WORK REQUIRED —
Since the data must remain as supplied, reproduce it word for word.

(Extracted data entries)
Inositol phosphate metabolism - Rhipicephalus sanguineus (brown dog tick)
KEGG pathway rsan00562
Organism: Rhipicephalus sanguineus (brown dog tick) (Eukaryotes > Animals > other Arthropods > Chelicerates)
Class: Metabolism > Carbohydrate metabolism

## Inositol phosphate metabolism, PI=> PIP2 => Ins(1,4,5)P3 => Ins(1,3,4,5)P4 (module M00130, complete in this genome)
1) 1-Phosphatidyl-D-myo-inositol => 1-Phosphatidyl-1D-myo-inositol 4-phosphate. ATP + 1-Phosphatidyl-D-myo-inositol <=> ADP + 1-Phosphatidyl-1D-myo-inositol 4-phosphate (R03361, EC 2.7.1.67). Catalysed by phosphatidylinositol 4-kinase A: Pi4KIIIalpha (119382747), 119401830; phosphatidylinositol 4-kinase type 2: Pi4KIIalpha (119379427); phosphatidylinositol 4-kinase B: fwd (119397003).
2) 1-Phosphatidyl-1D-myo-inositol 4-phosphate => 1-Phosphatidyl-D-myo-inositol 4,5-bisphosphate. ATP + 1-Phosphatidyl-1D-myo-inositol 4-phosphate <=> ADP + 1-Phosphatidyl-D-myo-inositol 4,5-bisphosphate (R03469, EC 2.7.1.68). Catalysed by 1-phosphatidylinositol-4-phosphate 5-kinase: PIP4K (119387686), 119394093, 119394866, 119394870.
3) 1-Phosphatidyl-D-myo-inositol 4,5-bisphosphate => D-myo-Inositol 1,4,5-trisphosphate. 1-Phosphatidyl-D-myo-inositol 4,5-bisphosphate + H2O <=> D-myo-Inositol 1,4,5-trisphosphate + 1,2-Diacyl-sn-glycerol (R03435, EC 3.1.4.11). Catalysed by phosphatidylinositol phospholipase C, gamma-1: sl (119376389); phosphatidylinositol phospholipase C, delta: 119404827, 119404856; phosphatidylinositol phospholipase C, beta: 119373556, norpA (119374677); phosphatidylinositol phospholipase C, epsilon: 119379154.
4) D-myo-Inositol 1,4,5-trisphosphate => 1D-myo-Inositol 1,3,4,5-tetrakisphosphate. ATP + D-myo-Inositol 1,4,5-trisphosphate <=> ADP + 1D-myo-Inositol 1,3,4,5-tetrakisphosphate (R03433, EC 2.7.1.127). Catalysed by 1D-myo-inositol-triphosphate 3-kinase: 119374397.

## Inositol phosphate metabolism, Ins(1,3,4)P3 => phytate (module M00132, complete in this genome)
1) 1D-myo-Inositol 1,3,4-trisphosphate => 1D-myo-Inositol 1,3,4,6-tetrakisphosphate. ATP + 1D-myo-Inositol 1,3,4-trisphosphate <=> ADP + 1D-myo-Inositol 1,3,4,6-tetrakisphosphate (R03429, EC 2.7.1.159). Catalysed by inositol-1,3,4-trisphosphate 5/6-kinase / inositol-tetrakisphosphate 1-kinase: 119401323.
2) 1D-myo-Inositol 1,3,4,6-tetrakisphosphate => 1D-myo-Inositol 1,3,4,5,6-pentakisphosphate. ATP + 1D-myo-Inositol 1,3,4,6-tetrakisphosphate <=> ADP + 1D-myo-Inositol 1,3,4,5,6-pentakisphosphate (R03478, EC 2.7.1.140). Catalysed by inositol-polyphosphate multikinase: 119402555.
3) 1D-myo-Inositol 1,3,4,5,6-pentakisphosphate => Phytic acid. Phytic acid + ADP <=> 1D-myo-Inositol 1,3,4,5,6-pentakisphosphate + ATP (R05202, EC 2.7.1.158). Catalysed by inositol-pentakisphosphate 2-kinase: Ipk1 (119396737).

## Inositol phosphate metabolism, Ins(1,3,4,5)P4 => Ins(1,3,4)P3 => myo-inositol (module M00131, partly present)
1) 1D-myo-Inositol 1,3,4,5-tetrakisphosphate => 1D-myo-Inositol 1,3,4-trisphosphate. 1D-myo-Inositol 1,3,4,5-tetrakisphosphate + H2O <=> 1D-myo-Inositol 1,3,4-trisphosphate + Orthophosphate (R03430, EC 3.1.3.56). Catalysed by inositol polyphosphate 5-phosphatase INPP5A: 5PtaseI (119379242); inositol polyphosphate 5-phosphatase INPP5J/K: 119389966.
2) 1D-myo-Inositol 1,3,4-trisphosphate => D-myo-Inositol 3,4-bisphosphate. 1D-myo-Inositol 1,3,4-trisphosphate + H2O <=> D-myo-Inositol 3,4-bisphosphate + Orthophosphate (R03427, EC 3.1.3.57). Catalysed by inositol polyphosphate 1-phosphatase: Ipp (119387764).
3) D-myo-Inositol 3,4-bisphosphate => 1D-myo-Inositol 3-phosphate. Reaction R04372. No gene of this genome is placed on this step.
4) 1D-myo-Inositol 3-phosphate => myo-Inositol. 1D-myo-Inositol 3-phosphate + H2O <=> myo-Inositol + Orthophosphate (R01187, EC 3.1.3.25). Catalysed by myo-inositol-1(or 4)-monophosphatase: 119376414.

EXERCISE RESULT —
Inositol phosphate metabolism - Rhipicephalus sanguineus (brown dog tick)
KEGG pathway rsan00562
Organism: Rhipicephalus sanguineus (brown dog tick) (Eukaryotes > Animals > other Arthropods > Chelicerates)
Class: Metabolism > Carbohydrate metabolism

## Inositol phosphate metabolism, PI=> PIP2 => Ins(1,4,5)P3 => Ins(1,3,4,5)P4 (module M00130, complete in this genome)
1) 1-Phosphatidyl-D-myo-inositol => 1-Phosphatidyl-1D-myo-inositol 4-phosphate. ATP + 1-Phosphatidyl-D-myo-inositol <=> ADP + 1-Phosphatidyl-1D-myo-inositol 4-phosphate (R03361, EC 2.7.1.67). Catalysed by phosphatidylinositol 4-kinase A: Pi4KIIIalpha (119382747), 119401830; phosphatidylinositol 4-kinase type 2: Pi4KIIalpha (119379427); phosphatidylinositol 4-kinase B: fwd (119397003).
2) 1-Phosphatidyl-1D-myo-inositol 4-phosphate => 1-Phosphatidyl-D-myo-inositol 4,5-bisphosphate. ATP + 1-Phosphatidyl-1D-myo-inositol 4-phosphate <=> ADP + 1-Phosphatidyl-D-myo-inositol 4,5-bisphosphate (R03469, EC 2.7.1.68). Catalysed by 1-phosphatidylinositol-4-phosphate 5-kinase: PIP4K (119387686), 119394093, 119394866, 119394870.
3) 1-Phosphatidyl-D-myo-inositol 4,5-bisphosphate => D-myo-Inositol 1,4,5-trisphosphate. 1-Phosphatidyl-D-myo-inositol 4,5-bisphosphate + H2O <=> D-myo-Inositol 1,4,5-trisphosphate + 1,2-Diacyl-sn-glycerol (R03435, EC 3.1.4.11). Catalysed by phosphatidylinositol phospholipase C, gamma-1: sl (119376389); phosphatidylinositol phospholipase C, delta: 119404827, 119404856; phosphatidylinositol phospholipase C, beta: 119373556, norpA (119374677); phosphatidylinositol phospholipase C, epsilon: 119379154.
4) D-myo-Inositol 1,4,5-trisphosphate => 1D-myo-Inositol 1,3,4,5-tetrakisphosphate. ATP + D-myo-Inositol 1,4,5-trisphosphate <=> ADP + 1D-myo-Inositol 1,3,4,5-tetrakisphosphate (R03433, EC 2.7.1.127). Catalysed by 1D-myo-inositol-triphosphate 3-kinase: 119374397.

## Inositol phosphate metabolism, Ins(1,3,4)P3 => phytate (module M00132, complete in this genome)
1) 1D-myo-Inositol 1,3,4-trisphosphate => 1D-myo-Inositol 1,3,4,6-tetrakisphosphate. ATP + 1D-myo-Inositol 1,3,4-trisphosphate <=> ADP + 1D-myo-Inositol 1,3,4,6-tetrakisphosphate (R03429, EC 2.7.1.159). Catalysed by inositol-1,3,4-trisphosphate 5/6-kinase / inositol-tetrakisphosphate 1-kinase: 119401323.
2) 1D-myo-Inositol 1,3,4,6-tetrakisphosphate => 1D-myo-Inositol 1,3,4,5,6-pentakisphosphate. ATP + 1D-myo-Inositol 1,3,4,6-tetrakisphosphate <=> ADP + 1D-myo-Inositol 1,3,4,5,6-pentakisphosphate (R03478, EC 2.7.1.140). Catalysed by inositol-polyphosphate multikinase: 119402555.
3) 1D-myo-Inositol 1,3,4,5,6-pentakisphosphate => Phytic acid. Phytic acid + ADP <=> 1D-myo-Inositol 1,3,4,5,6-pentakisphosphate + ATP (R05202, EC 2.7.1.158). Catalysed by inositol-pentakisphosphate 2-kinase: Ipk1 (119396737).

## Inositol phosphate metabolism, Ins(1,3,4,5)P4 => Ins(1,3,4)P3 => myo-inositol (module M00131, partly present)
1) 1D-myo-Inositol 1,3,4,5-tetrakisphosphate => 1D-myo-Inositol 1,3,4-trisphosphate. 1D-myo-Inositol 1,3,4,5-tetrakisphosphate + H2O <=> 1D-myo-Inositol 1,3,4-trisphosphate + Orthophosphate (R03430, EC 3.1.3.56). Catalysed by inositol polyphosphate 5-phosphatase INPP5A: 5PtaseI (119379242); inositol polyphosphate 5-phosphatase INPP5J/K: 119389966.
2) 1D-myo-Inositol 1,3,4-trisphosphate => D-myo-Inositol 3,4-bisphosphate. 1D-myo-Inositol 1,3,4-trisphosphate + H2O <=> D-myo-Inositol 3,4-bisphosphate + Orthophosphate (R03427, EC 3.1.3.57). Catalysed by inositol polyphosphate 1-phosphatase: Ipp (119387764).
3) D-myo-Inositol 3,4-bisphosphate => 1D-myo-Inositol 3-phosphate. Reaction R04372. No gene of this genome is placed on this step.
4) 1D-myo-Inositol 3-phosphate => myo-Inositol. 1D-myo-Inositol 3-phosphate + H2O <=> myo-Inositol + Orthophosphate (R01187, EC 3.1.3.25). Catalysed by myo-inositol-1(or 4)-monophosphatase: 119376414.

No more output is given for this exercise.